She stood a moment looking up; but there came just then a fierce flash of lightning; she covered her eyes; at the same moment somebody on deck closed the companion. She then, without regarding us, went to her cabin.
Hardly had we seated ourselves when down plumped the rain. It seemed to roll over the edge of the cloud like the falls of Niagara, in a vast unbroken sheet of water. There was as much hail as rain; the stones of the bigness you find only in the tropics, where there[281] is plenty of lightning to manufacture them, and the sound of the downrush as it struck the deck and set the sea boiling was so deafening that, though the thunder was roaring almost overhead, nothing was to be heard of it. The lightning was horribly brilliant, and the cabin seemed filled with the sulphur-smelling blazes, though there was only a comparatively small skylight for them to show through. In a few minutes the rush of rain slackened, the volleying claps and rolling peals of thunder were to be heard again, with a noise, in the intervals, of the gushing of water overboard from our filled decks.
‘I hope the lightning will not strike the yacht,’ exclaimed Laura.
‘There is no safer place in a thunderstorm than a vessel in the middle of the wide ocean,’ I answered.
At that moment the burly form of Cutbill came out of Wilfrid’s cabin. His head dodged to right and left awhile in the corridor whilst he sought to make out who we were; then distinguishing us he approached.
‘Beg pardon, sir,’ he exclaimed, ‘but his honour’s growed very crazy, and wants to know what was the cause of the yacht pitching so heavily just now.’
‘I will go to his berth and explain,’ said I.
‘Oh, Mr. Monson, please don’t leave me,’ cried Laura. ‘The lightning terrifies me.’
‘Then Cutbill,’ said I, ‘give my love to Sir Wilfrid and tell him that the pitching of the yacht was to a couple of seas caused, as we suppose, by a submarine earthquake away down in the north, probably fifteen miles distant.’
‘Thought as much, sir,’ said Cutbill, from whose face the perspiration was streaming, whilst his immense whiskers sparkled like a dew-laden bramble-bush in sunrise.

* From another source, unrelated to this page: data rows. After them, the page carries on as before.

Redox Metabolism in an organism or community that the file does not name
Subsystem of SRR9275144.asm1 (Gibbons-Lab/2021_microbiome_course_data), a genome-scale metabolic model of an organism or community that the file does not name. It holds 5 reactions and 6 genes.
The model file names no subsystems; reactions are grouped by the subsystem or pathway that their identifiers have in BiGG, VMH, KEGG or MetaCyc.

- Formaldehyde + H2O + Nicotinamide adenine dinucleotide => Formate + 2 H+ + Nicotinamide adenine dinucleotide - reduced in the cytosol. Aldehyde dehydrogenase  formaldehyde  NAD (EC 1.2.1.46), encoded by k141_12_67 or k141_56_115.
- 2 H+ [cytosol] + Menaquinol 8 [cytosol] + 0.5 O2 [cytosol] => H2O [cytosol] + 2 H+ [extracellular space] + Menaquinone 8 [cytosol]. CYTBD2, encoded by k141_130_179 and k141_88_36.
- Ethanolamine + Reduced FMN + O2 => Acetaldehyde + FMN C17H19N4O9P + Nitrite + 6 H+ in the cytosol. Nitronate Monooxygenase, encoded by k141_130_170.
- Carboxymycobactin T (R=8 carbon, final carbon is carboxyl group) [cytosol] + Iron (Fe3+) [extracellular space] => Iron(III) chelated carboxymycobactin T (R=8 carbon, final carbon is carboxyl group) [cytosol]. CMCBTFL, encoded by k141_53_185.
- Iron(III) chelated carboxymycobactin T (R=8 carbon, final carbon is carboxyl group) => Carboxymycobactin T (R=8 carbon, final carbon is carboxyl group) + Iron (Fe3+) + H+ in the cytosol. CMCBTFU, encoded by k141_53_185.

Genes: k141_12_67, k141_56_115, k141_53_185, k141_130_179, k141_88_36, k141_130_170
AGORA2 Cutibacterium acnes HL063PA1: Biotin metabolism
Organism: Cutibacterium acnes HL063PA1
8 reactions and 6 genes.

reaction | equation | compartment | EC | gene rule | PMID
8-amino-7-oxononanoate synthase | L-alanine + H+ + Pimeloyl-CoA <=> 8-Amino-7-oxononanoate + CO2 + CoA | cytosol | 2.3.1.47 | - | -
adenosylmethionine-8-amino-7-oxononanoate transaminase | 8-Amino-7-oxononanoate + S-Adenosyl-L-methionine <=> S-Adenosyl-4-methylthio-2-oxobutanoate + 7,8-Diaminononanoate | cytosol | 2.6.1.62 | 765113.3.1781.peg | -
dethiobiotin synthase | ATP + CO2 + 7,8-Diaminononanoate => ADP + Dethiobiotin + 3 H+ + phosphate | cytosol | 6.3.3.3 | 765113.3.1782.peg | -
Biotin synthase | S-Adenosyl-L-methionine + Dethiobiotin + Sulfur => Biotin + 5-Deoxyadenosine + H+ + L-methionine | cytosol | 2.8.1.6 | 765113.3.1134.peg | -
Biotin-[Acetyl Coenzyme A-Carboxylase] Ligase | ATP + Biotin + H+ => Biotinyl-5-AMP + Diphosphate | cytosol | 6.2.1.11, 6.3.4.10, 6.3.4.11, 6.3.4.15, 6.3.4.9 | WP_002522304.1 | -
biotin-[acetyl-CoA-carboxylase] ligase, irreversible | Biotinyl-5-AMP + Diphosphate => ATP + Biotin + H+ | cytosol | 6.2.1.11, 6.3.4.9, 6.3.4.10, 6.3.4.11, 6.3.4.15 | WP_002522304.1 | -
Holocarboxylase Synthestase (Biotin Protein Ligase) | Apocarboxylase (Lys residue) + Biotinyl-5-AMP => AMP + Holocarboxylase (biotin covalent bound to Lys residue of apoC) + H+ | cytosol | - | WP_002522304.1 | -
biotin-carboxyl-carrier-protein:carbon-dioxide ligase (ADP-forming) | Holocarboxylase (biotin covalent bound to Lys residue of apoC) + ATP + Bicarbonate => ADP + Carboxybiotin-carboxyl-carrier protein + H+ + phosphate | cytosol | - | (HMPREF9611_RS00725 and unknown genes and HMPREF9611_RS00725) or WP_002516545.1 | -

Genes: 765113.3.1781.peg, WP_002522304.1, HMPREF9611_RS00725, WP_002516545.1, 765113.3.1134.peg, 765113.3.1782.peg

‘Also explain that I do not desire to leave Miss Jennings until this deafening and blinding business is over. I shall hope to carry my pipe to his berth by-and-by. But it must be very hot for you, Cutbill, in that cabin?’
‘Melting, sir. I feel to be a-draining away. Reckon there’ll be nothen left of me but my clothes if this here lasts.’
‘How is Sir Wilfrid?’
‘Well, sir, to be honest, I don’t at all like what I see in him. There’s come a sing’ler alteration in him. Can’t xactly describe it, sir; sort of stillness, and a queer whiteness of face, and a constant watching of me; his eyes are never off me, indeed. The heat’ll have a deal to do with it, I dessay.’
‘Some change may be at hand,’ said I, ‘from which he may emerge with his miserable hallucinations gone. Yet the heat should account for a deal too. Give him my message, Cutbill.’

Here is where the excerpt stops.